If I was stepping back from the immediate question, I would suggest examining Facebook's rationale for any new product it launches.
What is the purpose? Why does it continue launching and acquiring?
Fundamentally, you can reframe Facebook's strategy to be around maintenance vs. growth, given its position on the s-curve of mass adoption. It is clear from Facebook's history of recent acquisitions, Zuckerberg is very well aware of the innovator's dilemma, and attempting to disrupt the core business and diversify at the same time.
For example, with WhatsApp (a closed P2P network), or Instagram (a separate photo sharing platform i.e. usurping what was Facebook's original raison d'etre).
Why?
What is the greatest existential threat to Facebook maintaining its scale and dominance? Losing relevance.
Any network can only remain relevant so long as it delivers value to all members on an ongoing basis. A loss of relevance occurs through 1000 cuts, not 1.
This I would imagine would be a core concern in the minds of FB's board, major shareholders and the ExecCo.
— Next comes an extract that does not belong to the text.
Boundary reactions, extracellular space, both ways: (S)-propane-1,2-diol; 2-Dehydro-3-deoxy-D-gluconate; 4-hydroxybenzoate; mucin-type O-glycan No 104; released mucin-type O-glycan No 104; mucin-type O-glycan No 105; released mucin-type O-glycan No 105; mucin-type O-glycan No 106; released mucin-type O-glycan No 106; mucin-type O-glycan No 107; released mucin-type O-glycan No 107; mucin-type O-glycan No 111; released mucin-type O-glycan No 111; mucin-type O-glycan No 112; released mucin-type O-glycan No 112; mucin-type O-glycan No 113; released mucin-type O-glycan No 113; mucin-type O-glycan No 114; released mucin-type O-glycan No 114; mucin-type O-glycan No 115; released mucin-type O-glycan No 115; mucin-type O-glycan No 137; released mucin-type O-glycan No 137; mucin-type O-glycan No 138; released mucin-type O-glycan No 138; mucin-type O-glycan No 139; released mucin-type O-glycan No 139; mucin-type O-glycan No 140; released mucin-type O-glycan No 140; mucin-type O-glycan No 141; released mucin-type O-glycan No 141; mucin-type O-glycan No 142; released mucin-type O-glycan No 142; mucin-type O-glycan No 143; released mucin-type O-glycan No 143; mucin-type O-glycan No 145; released mucin-type O-glycan No 145; mucin-type O-glycan No 148; released mucin-type O-glycan No 148; mucin-type O-glycan No 157; released mucin-type O-glycan No 157; mucin-type O-glycan No 158; released mucin-type O-glycan No 158; mucin-type O-glycan No 159; released mucin-type O-glycan No 159; mucin-type O-glycan No 160; released mucin-type O-glycan No 160; mucin-type O-glycan No 161; released mucin-type O-glycan No 161; mucin-type O-glycan No 163; released mucin-type O-glycan No 163; mucin-type O-glycan No 172; released mucin-type O-glycan No 172; mucin-type O-glycan No 173; released mucin-type O-glycan No 173; mucin-type O-glycan No 195; released mucin-type O-glycan No 195; mucin-type O-glycan No 196; released mucin-type O-glycan No 196; mucin-type O-glycan No 22; released mucin-type O-glycan No 22; mucin-type O-glycan No 23; released mucin-type O-glycan No 23; mucin-type O-glycan No 26; released mucin-type O-glycan No 26; mucin-type O-glycan No 27; released mucin-type O-glycan No 27; mucin-type O-glycan No 28; released mucin-type O-glycan No 28; mucin-type O-glycan No 30; released mucin-type O-glycan No 30; mucin-type O-glycan No 31; released mucin-type O-glycan No 31; mucin-type O-glycan No 34; released mucin-type O-glycan No 34; mucin-type O-glycan No 35; released mucin-type O-glycan No 35; mucin-type O-glycan No 36; released mucin-type O-glycan No 36; mucin-type O-glycan No 42; released mucin-type O-glycan No 42; mucin-type O-glycan No 46; released mucin-type O-glycan No 46; mucin-type O-glycan No 55; released mucin-type O-glycan No 55; mucin-type O-glycan No 56; released mucin-type O-glycan No 56; mucin-type O-glycan No 69; released mucin-type O-glycan No 69; mucin-type O-glycan No 70; released mucin-type O-glycan No 70; mucin-type O-glycan No 71; released mucin-type O-glycan No 71; mucin-type O-glycan No 74; released mucin-type O-glycan No 74; mucin-type O-glycan No 78; released mucin-type O-glycan No 78; mucin-type O-glycan No 79; released mucin-type O-glycan No 79; mucin-type O-glycan No 90; released mucin-type O-glycan No 90; mucin-type O-glycan No 91; released mucin-type O-glycan No 91; mucin-type O-glycan No 92; released mucin-type O-glycan No 92; mucin-type O-glycan No 93; released mucin-type O-glycan No 93; mucin-type O-glycan No 94; released mucin-type O-glycan No 94; mucin-type O-glycan No 95; released mucin-type O-glycan No 95; mucin-type O-glycan No 96; released mucin-type O-glycan No 96; mucin-type O-glycan No 97; released mucin-type O-glycan No 97; mucin-type O-glycan No 98; released mucin-type O-glycan No 98; mucin-type O-glycan No 99; released mucin-type O-glycan No 99; T antigen (core 1); Tn antigen; acetate; acetaldehyde; N-acetyl-D-galactosamine; (R)-Acetoin; Adenosine; Adenosylcobalamin; D-alanine; L-alanine; L-alanyl-L-aspartate; L-alanyl-L-glutamine; L-alanyl-L-glutamate; L-alanylglycine; L-alanyl-L-histidine; L-alanyl-L-leucine; L-alanyl-L-threonine; L-arabinose; Arbutin; L-argininium(1+); Arsenobetaine; L-asparagine; arsenite; arsenate; L-aspartate(1-); Biotin; calcium(2+); Cob(I)alamin; Cob(II)alamin; Cadmium; cellobiose.

Boundary reactions, extracellular space, both ways: L-cysteinylglycine; Choline; Choline sulfate; Chloride; carbon dioxide; Co2+; Core 2; released Core 2; Core 8; L-Carnitine; crotonobetaine; Cu2+; L-cysteine; Cytidine; 2-deoxyadenosine; Deoxycytidine; laurate; Dextrin; Deoxyguanosine; Deoxyinosine; Deoxyuridine; ethanol; F1alpha; released F1alpha antigen; Fe2+; Fe3+; Formate; D-Fructose; D-Galactose; Alpha-1,3-Galactose-N-acetylgalactosamine; Beta-1,3-Galactose-N-acetylgalactosamine; galactitol; gamma-butyrobetaine; glycolaldehyde; D-glucose; L-glutamine; L-glutamate(1-); Glycine; Glycyl-L-asparagine; Glycyl-L-aspartate; glycine betaine; Glycerol; Gly-Cys; Glycyl-L-glutamine; Glycyl-L-glutamate; Glycylleucine; Glycyl-L-methionine; Glycylphenylalanine; Glycylproline; Glycyl-L-tyrosine; proton; Hydrogen; Water; Hexadecanoate (n-C16:0); Hg2+; L-histidine; Hypoxanthine; indole-3-acetate; Inosine; Isobutyrate, 2-Methylpropanoate; Isocaproate; Isovalerate, 3-Methylbutanoate; potassium; (R)-lactate; (S)-lactate; Lactose; L-leucine; L-lysinium(1+); (S)-malate(2-); Maltose; Maltohexaose; maltotriose; D-Mannose; mannotriose (beta-1,4); D-Methionine; L-methionine; L-methionyl-L-alanine; L-methionine-R-sulfoxide; L-Methionine Sulfoxide; magnesium; Mn2+; D-Mannitol; Sodium; Nicotinate; Nicotinamide; Ammonium; Nitrite; Nitrate; O2; octadecanoate (n-C18:0); oxalate(2-); Lead; L-phenylalanine; hydrogenphosphate; Diphosphate; L-proline; Putrescine; D-ribose; Riboflavin; L-Rhamnose; Salicin; D-serine; L-serine; sulfate; Spermidine; starch, structure 1 (1,6-{7[1,4-Glc], 4[1,4-Glc]}); starch, structure 2 (1,6-{2[1,4-Glc], [1,4-Glc]}); Stachyose; Succinate; Sucrose; Taurine; L-threonine; Thymidine; Trehalose; tetradecanoate (n-C14:0); L-tyrosine; uracil; Urea; Uridine; L-valine; Xanthine; aldehydo-D-xylose; Zinc.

One form of relevance is maintaining a moat from network effects, but Facebook's biggest issue at present is churn and the distribution of its network skewing away from the early adoptors and cultural influencers.
Will the launch of a dating product (albeit a generic one, just on Facebook), mean it increases engagement with a highly valuable demographic for advertisers and reduces churn due to lock-up on the network? Possibly.
Are there likely to be strong data crossovers from a richer social graph if combined with dating patterns? Highly likely.